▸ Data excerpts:
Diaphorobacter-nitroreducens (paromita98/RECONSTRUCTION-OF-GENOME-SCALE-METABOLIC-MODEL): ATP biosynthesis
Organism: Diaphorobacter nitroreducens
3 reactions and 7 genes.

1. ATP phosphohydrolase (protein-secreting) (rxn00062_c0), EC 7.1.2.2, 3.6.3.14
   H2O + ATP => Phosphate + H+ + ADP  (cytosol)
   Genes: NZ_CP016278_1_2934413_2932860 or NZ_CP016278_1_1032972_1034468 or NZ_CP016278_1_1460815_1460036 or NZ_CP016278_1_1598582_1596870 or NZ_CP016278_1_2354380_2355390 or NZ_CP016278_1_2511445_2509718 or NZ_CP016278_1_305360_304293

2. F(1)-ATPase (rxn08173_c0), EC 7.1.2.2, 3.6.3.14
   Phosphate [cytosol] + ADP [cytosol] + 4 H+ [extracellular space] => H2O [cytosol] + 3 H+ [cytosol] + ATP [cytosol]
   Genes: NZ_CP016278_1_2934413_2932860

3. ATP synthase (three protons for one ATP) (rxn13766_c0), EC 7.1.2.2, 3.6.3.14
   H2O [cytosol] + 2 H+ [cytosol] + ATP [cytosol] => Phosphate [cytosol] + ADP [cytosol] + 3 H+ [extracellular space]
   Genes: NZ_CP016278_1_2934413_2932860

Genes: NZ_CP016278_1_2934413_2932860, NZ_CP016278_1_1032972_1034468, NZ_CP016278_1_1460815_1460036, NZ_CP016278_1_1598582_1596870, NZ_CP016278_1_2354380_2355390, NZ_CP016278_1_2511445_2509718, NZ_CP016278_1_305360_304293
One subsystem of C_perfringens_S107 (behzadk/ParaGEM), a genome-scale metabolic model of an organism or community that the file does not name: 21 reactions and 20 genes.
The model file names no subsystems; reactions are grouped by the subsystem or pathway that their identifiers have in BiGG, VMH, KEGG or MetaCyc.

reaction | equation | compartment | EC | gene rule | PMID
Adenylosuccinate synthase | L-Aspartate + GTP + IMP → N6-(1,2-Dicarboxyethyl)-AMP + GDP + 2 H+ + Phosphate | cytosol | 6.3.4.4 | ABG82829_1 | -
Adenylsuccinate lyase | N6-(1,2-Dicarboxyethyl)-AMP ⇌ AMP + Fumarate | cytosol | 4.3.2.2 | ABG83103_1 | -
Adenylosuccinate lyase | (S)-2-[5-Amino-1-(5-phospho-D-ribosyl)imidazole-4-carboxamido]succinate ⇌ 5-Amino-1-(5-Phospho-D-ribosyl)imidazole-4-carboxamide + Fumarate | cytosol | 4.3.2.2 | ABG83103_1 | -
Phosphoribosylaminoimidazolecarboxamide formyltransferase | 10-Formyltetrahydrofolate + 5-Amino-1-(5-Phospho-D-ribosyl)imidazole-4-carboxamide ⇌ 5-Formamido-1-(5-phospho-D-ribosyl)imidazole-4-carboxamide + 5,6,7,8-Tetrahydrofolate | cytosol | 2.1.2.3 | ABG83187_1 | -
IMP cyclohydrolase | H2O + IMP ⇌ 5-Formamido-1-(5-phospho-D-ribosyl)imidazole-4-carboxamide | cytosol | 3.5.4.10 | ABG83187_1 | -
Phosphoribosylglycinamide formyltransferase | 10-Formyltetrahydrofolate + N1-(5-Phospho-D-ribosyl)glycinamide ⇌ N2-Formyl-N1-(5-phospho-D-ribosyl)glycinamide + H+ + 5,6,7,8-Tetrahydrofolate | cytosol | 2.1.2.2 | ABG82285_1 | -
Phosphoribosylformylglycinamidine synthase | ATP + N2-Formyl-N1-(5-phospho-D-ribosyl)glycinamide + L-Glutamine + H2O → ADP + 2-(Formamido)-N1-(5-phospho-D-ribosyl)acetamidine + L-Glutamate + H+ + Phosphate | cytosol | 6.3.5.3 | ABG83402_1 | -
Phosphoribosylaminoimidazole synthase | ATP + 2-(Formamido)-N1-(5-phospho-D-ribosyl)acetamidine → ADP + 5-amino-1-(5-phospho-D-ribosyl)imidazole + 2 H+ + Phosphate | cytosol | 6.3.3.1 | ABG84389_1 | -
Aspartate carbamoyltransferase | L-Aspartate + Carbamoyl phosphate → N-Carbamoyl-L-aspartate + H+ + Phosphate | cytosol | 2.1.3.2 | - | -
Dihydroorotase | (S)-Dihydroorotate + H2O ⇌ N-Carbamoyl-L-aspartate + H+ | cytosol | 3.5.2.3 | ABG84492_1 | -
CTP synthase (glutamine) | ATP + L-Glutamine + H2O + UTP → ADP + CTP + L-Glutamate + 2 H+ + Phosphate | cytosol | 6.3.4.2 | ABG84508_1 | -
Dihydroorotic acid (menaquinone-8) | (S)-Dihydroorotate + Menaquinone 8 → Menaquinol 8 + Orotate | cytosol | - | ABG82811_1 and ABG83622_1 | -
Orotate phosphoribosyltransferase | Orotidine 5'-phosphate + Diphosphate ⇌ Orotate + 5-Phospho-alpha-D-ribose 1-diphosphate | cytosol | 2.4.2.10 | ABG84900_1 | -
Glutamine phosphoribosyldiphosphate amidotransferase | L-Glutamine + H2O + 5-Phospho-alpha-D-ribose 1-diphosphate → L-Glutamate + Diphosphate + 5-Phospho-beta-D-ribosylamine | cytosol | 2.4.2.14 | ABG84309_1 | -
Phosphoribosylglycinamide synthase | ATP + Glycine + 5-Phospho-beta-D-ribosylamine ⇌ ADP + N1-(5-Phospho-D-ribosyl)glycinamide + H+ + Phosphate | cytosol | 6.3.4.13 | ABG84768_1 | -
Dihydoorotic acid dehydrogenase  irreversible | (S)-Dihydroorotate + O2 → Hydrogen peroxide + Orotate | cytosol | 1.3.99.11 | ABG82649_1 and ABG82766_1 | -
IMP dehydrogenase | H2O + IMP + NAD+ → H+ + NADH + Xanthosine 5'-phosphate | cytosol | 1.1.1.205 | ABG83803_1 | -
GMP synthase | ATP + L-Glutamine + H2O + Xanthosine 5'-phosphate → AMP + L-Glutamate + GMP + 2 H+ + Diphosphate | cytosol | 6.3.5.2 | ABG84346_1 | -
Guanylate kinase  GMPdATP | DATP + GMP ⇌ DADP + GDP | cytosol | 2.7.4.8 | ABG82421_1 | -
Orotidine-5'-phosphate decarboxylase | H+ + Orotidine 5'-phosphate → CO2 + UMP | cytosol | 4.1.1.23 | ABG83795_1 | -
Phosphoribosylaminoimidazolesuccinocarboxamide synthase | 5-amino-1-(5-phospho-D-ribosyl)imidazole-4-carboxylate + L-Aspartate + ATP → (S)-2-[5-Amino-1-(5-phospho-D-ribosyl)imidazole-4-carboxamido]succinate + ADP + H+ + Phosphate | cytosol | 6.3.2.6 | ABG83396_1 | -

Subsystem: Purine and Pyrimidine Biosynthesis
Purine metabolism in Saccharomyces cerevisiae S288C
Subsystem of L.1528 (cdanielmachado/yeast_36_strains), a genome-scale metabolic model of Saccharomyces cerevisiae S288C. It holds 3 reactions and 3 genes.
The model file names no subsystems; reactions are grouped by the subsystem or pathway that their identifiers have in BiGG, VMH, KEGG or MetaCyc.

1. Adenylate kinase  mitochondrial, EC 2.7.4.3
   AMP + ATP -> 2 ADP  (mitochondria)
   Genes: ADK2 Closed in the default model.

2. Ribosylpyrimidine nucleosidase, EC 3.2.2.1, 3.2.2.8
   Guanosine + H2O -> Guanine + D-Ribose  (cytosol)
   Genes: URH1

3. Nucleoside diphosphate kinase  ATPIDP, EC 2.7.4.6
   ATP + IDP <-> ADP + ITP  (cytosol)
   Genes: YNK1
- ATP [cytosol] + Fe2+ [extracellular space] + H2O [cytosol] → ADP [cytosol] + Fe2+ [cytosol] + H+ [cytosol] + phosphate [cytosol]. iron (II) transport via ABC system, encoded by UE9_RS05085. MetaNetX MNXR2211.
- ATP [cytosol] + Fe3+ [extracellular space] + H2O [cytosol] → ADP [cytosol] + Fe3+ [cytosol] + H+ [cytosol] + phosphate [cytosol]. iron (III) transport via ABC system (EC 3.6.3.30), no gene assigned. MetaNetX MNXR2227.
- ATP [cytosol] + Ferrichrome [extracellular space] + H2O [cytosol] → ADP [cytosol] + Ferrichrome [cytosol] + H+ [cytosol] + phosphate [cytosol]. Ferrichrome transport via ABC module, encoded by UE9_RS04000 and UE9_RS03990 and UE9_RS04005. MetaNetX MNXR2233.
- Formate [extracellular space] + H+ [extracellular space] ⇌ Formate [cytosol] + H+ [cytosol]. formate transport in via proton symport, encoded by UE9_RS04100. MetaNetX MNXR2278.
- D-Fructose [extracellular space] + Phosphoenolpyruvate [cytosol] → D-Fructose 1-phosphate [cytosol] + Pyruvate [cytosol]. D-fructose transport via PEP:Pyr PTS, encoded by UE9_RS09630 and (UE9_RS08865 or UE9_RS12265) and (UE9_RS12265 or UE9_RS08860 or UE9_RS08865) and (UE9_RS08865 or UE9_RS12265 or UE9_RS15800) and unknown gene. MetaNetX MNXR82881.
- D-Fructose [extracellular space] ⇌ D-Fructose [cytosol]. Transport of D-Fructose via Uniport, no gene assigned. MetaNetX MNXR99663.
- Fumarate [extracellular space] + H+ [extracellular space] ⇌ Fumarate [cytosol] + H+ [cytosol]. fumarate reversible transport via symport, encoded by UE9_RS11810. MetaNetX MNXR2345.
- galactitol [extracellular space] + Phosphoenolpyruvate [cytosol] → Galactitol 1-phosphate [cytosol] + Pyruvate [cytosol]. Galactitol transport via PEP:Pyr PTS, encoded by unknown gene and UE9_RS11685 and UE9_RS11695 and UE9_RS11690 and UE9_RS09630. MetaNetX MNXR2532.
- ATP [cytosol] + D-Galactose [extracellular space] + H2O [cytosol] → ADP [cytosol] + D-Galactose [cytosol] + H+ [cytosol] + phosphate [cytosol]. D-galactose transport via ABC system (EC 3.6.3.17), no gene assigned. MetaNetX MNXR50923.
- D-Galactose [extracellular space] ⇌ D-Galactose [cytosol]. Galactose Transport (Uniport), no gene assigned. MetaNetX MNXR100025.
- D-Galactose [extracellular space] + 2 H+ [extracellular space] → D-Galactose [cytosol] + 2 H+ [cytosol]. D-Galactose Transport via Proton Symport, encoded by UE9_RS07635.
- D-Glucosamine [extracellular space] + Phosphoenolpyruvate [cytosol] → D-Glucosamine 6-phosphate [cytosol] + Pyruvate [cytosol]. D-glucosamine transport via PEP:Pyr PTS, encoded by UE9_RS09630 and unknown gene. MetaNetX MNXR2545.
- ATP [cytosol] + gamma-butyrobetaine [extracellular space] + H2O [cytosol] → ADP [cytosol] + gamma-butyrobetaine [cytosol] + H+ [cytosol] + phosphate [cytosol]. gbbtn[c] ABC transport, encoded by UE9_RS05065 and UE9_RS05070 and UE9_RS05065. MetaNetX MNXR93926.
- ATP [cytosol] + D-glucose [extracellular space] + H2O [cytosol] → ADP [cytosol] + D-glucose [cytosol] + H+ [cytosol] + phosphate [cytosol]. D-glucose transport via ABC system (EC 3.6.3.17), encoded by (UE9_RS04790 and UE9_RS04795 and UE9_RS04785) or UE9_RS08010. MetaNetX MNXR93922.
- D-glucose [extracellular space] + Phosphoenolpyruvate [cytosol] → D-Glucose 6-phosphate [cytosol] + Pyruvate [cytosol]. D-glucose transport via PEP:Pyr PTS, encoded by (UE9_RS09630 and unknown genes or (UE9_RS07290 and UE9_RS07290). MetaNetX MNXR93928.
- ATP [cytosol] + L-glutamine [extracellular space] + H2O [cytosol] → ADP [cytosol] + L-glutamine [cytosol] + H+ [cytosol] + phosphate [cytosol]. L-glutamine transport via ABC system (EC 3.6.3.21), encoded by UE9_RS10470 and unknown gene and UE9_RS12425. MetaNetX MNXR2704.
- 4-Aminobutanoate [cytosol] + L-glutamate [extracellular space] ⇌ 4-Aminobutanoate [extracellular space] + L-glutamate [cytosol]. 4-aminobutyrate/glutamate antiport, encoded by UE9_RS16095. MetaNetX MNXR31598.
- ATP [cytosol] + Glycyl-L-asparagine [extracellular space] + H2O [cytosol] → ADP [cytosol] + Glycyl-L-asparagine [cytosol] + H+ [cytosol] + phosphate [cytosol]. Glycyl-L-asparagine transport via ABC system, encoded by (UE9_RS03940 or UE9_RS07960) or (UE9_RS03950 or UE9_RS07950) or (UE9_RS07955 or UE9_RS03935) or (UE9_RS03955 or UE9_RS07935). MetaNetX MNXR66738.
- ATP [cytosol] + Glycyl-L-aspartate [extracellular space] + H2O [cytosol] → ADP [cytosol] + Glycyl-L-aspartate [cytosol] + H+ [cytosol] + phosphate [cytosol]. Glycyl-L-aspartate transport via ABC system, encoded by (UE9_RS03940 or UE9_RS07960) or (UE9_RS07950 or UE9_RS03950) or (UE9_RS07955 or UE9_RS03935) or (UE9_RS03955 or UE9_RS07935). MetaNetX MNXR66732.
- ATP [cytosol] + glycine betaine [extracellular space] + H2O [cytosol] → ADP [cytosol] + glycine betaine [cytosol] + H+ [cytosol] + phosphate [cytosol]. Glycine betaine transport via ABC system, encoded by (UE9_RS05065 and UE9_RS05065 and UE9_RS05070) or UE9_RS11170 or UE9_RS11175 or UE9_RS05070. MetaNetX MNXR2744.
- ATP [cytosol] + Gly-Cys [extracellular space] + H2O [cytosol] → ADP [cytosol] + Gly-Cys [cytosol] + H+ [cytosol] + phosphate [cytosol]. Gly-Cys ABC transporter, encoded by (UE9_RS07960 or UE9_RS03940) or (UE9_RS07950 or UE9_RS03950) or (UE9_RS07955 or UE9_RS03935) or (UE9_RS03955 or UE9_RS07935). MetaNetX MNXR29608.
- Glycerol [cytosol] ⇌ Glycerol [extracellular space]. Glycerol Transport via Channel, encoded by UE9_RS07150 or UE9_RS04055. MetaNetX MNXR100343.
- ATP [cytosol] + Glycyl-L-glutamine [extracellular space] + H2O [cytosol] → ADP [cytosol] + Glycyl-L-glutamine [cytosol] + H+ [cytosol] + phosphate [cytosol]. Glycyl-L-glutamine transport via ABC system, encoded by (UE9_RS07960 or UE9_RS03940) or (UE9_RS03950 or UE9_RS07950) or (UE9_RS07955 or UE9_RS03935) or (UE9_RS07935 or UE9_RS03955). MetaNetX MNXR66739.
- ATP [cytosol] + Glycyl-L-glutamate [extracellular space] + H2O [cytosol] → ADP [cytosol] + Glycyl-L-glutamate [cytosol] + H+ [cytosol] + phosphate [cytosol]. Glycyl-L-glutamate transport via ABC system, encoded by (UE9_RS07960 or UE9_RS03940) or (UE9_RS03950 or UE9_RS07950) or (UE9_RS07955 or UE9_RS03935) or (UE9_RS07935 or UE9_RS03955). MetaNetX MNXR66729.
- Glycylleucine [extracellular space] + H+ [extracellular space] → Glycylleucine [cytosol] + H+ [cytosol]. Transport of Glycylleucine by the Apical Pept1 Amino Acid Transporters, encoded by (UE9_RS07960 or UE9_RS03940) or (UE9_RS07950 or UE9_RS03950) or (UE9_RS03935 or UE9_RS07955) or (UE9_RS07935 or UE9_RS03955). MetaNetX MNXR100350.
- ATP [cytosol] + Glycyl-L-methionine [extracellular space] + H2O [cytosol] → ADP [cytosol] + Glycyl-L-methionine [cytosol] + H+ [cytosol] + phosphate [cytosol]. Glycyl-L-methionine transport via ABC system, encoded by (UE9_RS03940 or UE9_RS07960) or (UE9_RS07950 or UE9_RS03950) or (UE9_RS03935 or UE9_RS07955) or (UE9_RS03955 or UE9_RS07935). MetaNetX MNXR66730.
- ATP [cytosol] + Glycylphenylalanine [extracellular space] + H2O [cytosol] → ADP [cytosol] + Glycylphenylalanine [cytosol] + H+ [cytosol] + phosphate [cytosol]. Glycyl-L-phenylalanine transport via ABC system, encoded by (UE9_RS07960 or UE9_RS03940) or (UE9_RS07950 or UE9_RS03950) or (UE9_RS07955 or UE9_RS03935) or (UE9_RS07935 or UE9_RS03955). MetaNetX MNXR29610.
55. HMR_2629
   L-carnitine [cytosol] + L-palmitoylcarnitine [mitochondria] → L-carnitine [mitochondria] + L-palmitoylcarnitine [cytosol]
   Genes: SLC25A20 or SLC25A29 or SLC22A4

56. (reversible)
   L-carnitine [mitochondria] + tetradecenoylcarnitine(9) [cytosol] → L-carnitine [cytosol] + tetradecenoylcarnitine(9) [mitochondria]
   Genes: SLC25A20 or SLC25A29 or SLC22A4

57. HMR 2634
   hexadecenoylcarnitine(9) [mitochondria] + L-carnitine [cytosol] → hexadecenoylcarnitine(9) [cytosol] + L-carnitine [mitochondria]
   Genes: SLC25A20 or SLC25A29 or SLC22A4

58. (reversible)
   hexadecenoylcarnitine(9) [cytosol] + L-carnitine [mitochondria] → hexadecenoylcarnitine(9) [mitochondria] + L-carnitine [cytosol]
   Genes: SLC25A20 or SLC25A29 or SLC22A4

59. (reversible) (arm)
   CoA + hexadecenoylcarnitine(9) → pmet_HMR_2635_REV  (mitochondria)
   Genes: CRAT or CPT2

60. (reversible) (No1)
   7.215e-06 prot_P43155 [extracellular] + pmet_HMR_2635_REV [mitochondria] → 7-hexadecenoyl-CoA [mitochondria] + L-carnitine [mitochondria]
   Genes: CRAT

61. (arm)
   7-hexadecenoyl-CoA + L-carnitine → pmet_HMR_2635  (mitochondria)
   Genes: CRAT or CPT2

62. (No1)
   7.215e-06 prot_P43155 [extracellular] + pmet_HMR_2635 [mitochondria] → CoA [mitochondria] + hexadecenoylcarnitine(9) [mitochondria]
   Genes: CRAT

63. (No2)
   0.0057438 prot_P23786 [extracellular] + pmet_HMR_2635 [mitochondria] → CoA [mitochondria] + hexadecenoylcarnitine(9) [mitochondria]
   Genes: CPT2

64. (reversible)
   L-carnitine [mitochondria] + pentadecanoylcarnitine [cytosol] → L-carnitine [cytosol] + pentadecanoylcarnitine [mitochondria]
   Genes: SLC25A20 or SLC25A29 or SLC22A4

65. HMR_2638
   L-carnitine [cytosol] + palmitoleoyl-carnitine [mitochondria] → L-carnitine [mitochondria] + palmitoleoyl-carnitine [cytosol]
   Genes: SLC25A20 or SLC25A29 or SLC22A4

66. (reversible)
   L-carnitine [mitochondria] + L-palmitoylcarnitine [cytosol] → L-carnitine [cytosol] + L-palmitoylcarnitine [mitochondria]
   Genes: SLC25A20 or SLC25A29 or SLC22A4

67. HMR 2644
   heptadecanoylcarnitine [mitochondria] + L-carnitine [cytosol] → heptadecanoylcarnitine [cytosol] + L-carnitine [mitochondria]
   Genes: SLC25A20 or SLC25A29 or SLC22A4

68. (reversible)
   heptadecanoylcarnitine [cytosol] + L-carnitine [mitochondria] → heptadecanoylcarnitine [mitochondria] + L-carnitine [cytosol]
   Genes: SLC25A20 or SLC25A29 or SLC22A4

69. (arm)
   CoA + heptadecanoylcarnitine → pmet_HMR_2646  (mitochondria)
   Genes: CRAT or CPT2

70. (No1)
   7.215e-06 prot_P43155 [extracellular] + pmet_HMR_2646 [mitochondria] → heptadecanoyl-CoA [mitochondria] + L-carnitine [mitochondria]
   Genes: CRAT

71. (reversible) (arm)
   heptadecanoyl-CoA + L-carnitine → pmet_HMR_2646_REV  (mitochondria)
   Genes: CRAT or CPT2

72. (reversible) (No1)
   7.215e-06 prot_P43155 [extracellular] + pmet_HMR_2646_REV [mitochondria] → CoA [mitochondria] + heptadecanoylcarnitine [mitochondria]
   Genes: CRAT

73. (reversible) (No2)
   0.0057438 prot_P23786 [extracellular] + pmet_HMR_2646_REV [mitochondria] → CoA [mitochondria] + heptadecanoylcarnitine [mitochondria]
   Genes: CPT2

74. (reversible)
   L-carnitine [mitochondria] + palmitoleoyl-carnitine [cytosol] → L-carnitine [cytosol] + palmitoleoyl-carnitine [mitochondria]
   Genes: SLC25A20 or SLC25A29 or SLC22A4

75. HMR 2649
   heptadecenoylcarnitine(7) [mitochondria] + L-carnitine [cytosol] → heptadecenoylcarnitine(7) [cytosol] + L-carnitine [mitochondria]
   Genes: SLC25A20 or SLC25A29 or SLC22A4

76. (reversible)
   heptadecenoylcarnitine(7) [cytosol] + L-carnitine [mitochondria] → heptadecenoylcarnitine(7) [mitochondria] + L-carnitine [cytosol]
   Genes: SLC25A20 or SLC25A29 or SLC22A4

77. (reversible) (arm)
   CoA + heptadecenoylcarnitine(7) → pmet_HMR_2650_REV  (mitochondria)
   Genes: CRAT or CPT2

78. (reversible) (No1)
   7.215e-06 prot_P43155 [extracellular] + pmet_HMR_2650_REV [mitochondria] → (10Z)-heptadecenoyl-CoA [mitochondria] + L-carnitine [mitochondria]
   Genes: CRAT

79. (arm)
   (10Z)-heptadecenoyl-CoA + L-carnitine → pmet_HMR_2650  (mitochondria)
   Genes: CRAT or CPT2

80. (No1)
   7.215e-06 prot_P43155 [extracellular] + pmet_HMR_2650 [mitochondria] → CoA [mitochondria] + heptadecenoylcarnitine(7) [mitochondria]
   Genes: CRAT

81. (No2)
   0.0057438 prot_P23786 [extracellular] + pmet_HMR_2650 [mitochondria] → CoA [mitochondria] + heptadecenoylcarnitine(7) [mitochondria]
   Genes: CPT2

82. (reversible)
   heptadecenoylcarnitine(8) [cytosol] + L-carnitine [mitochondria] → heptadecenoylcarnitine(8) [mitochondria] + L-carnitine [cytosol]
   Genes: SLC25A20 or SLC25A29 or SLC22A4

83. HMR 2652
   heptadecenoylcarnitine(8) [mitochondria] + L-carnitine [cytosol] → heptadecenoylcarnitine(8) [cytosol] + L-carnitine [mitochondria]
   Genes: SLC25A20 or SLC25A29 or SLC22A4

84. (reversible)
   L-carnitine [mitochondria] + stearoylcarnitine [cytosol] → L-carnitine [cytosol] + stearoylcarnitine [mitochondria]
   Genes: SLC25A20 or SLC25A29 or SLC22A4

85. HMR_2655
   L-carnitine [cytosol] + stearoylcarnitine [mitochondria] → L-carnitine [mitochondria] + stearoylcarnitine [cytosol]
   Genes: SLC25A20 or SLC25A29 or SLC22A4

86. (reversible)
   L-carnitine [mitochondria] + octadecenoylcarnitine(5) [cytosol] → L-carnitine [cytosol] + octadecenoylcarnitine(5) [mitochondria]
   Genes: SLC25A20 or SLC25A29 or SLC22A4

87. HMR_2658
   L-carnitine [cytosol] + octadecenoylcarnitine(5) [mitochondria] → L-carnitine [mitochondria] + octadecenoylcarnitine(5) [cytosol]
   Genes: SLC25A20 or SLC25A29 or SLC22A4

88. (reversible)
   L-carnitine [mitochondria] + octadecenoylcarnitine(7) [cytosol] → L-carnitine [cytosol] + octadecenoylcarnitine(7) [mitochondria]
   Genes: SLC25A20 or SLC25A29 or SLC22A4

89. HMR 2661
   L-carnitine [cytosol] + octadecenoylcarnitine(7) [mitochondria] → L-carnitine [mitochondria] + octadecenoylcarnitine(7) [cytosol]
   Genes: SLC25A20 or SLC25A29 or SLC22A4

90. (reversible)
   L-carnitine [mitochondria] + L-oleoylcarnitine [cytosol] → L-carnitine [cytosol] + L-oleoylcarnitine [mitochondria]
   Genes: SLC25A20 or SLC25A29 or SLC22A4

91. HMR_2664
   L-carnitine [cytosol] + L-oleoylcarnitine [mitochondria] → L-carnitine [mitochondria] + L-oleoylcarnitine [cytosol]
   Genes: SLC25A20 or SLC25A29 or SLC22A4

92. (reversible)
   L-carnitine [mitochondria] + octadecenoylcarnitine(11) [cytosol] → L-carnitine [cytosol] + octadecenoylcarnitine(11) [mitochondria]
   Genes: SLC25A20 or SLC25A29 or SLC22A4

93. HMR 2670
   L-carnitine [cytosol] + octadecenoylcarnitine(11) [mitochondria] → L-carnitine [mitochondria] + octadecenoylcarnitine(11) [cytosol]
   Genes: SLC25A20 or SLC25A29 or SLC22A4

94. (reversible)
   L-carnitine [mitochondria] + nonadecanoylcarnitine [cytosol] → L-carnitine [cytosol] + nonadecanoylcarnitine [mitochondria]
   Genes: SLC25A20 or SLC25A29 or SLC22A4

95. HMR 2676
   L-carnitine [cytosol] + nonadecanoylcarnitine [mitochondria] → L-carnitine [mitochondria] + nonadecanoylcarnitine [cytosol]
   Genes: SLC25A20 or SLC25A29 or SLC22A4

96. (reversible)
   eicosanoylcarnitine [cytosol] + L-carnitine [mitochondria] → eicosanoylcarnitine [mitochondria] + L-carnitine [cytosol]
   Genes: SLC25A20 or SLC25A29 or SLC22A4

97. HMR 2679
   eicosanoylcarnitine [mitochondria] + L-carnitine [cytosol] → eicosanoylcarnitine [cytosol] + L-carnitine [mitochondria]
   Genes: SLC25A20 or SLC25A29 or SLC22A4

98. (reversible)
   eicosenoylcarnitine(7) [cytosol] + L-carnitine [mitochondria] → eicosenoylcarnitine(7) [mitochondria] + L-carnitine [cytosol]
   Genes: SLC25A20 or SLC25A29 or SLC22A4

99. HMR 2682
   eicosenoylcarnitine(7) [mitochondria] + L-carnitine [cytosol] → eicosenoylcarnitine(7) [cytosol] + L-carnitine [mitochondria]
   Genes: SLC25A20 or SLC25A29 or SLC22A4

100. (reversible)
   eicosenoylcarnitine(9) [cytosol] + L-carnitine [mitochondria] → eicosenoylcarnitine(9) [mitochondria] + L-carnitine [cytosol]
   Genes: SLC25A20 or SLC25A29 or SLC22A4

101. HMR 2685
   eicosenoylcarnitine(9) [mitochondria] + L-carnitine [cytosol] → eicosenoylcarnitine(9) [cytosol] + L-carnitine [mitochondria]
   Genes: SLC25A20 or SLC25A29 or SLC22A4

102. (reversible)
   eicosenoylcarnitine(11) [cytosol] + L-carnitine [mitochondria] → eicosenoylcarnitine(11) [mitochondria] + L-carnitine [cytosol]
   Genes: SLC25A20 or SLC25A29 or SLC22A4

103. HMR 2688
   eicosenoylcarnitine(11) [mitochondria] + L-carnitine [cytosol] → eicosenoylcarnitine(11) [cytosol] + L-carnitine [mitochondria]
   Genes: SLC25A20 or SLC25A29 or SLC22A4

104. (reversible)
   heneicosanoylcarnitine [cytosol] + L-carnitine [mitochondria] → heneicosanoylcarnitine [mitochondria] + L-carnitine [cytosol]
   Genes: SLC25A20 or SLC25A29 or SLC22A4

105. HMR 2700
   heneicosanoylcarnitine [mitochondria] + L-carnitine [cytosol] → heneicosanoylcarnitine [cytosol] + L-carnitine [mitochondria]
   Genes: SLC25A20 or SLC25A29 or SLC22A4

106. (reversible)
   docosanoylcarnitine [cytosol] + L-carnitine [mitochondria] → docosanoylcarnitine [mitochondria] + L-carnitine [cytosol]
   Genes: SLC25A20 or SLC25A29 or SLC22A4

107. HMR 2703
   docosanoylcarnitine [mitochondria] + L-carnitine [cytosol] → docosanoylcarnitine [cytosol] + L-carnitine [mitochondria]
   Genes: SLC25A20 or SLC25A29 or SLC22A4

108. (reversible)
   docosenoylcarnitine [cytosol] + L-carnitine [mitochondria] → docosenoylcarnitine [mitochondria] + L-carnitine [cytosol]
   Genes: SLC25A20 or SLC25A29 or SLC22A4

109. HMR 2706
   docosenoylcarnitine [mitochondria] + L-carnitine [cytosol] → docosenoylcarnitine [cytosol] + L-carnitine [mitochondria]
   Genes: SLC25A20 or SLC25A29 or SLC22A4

▸ Requirement: What should appear is an exact copy of the lines from the one with "109. HMR 2706" through the end of the entries above, ends included, and no other text.

▸ Answer section:
109. HMR 2706
   docosenoylcarnitine [mitochondria] + L-carnitine [cytosol] → docosenoylcarnitine [cytosol] + L-carnitine [mitochondria]
   Genes: SLC25A20 or SLC25A29 or SLC22A4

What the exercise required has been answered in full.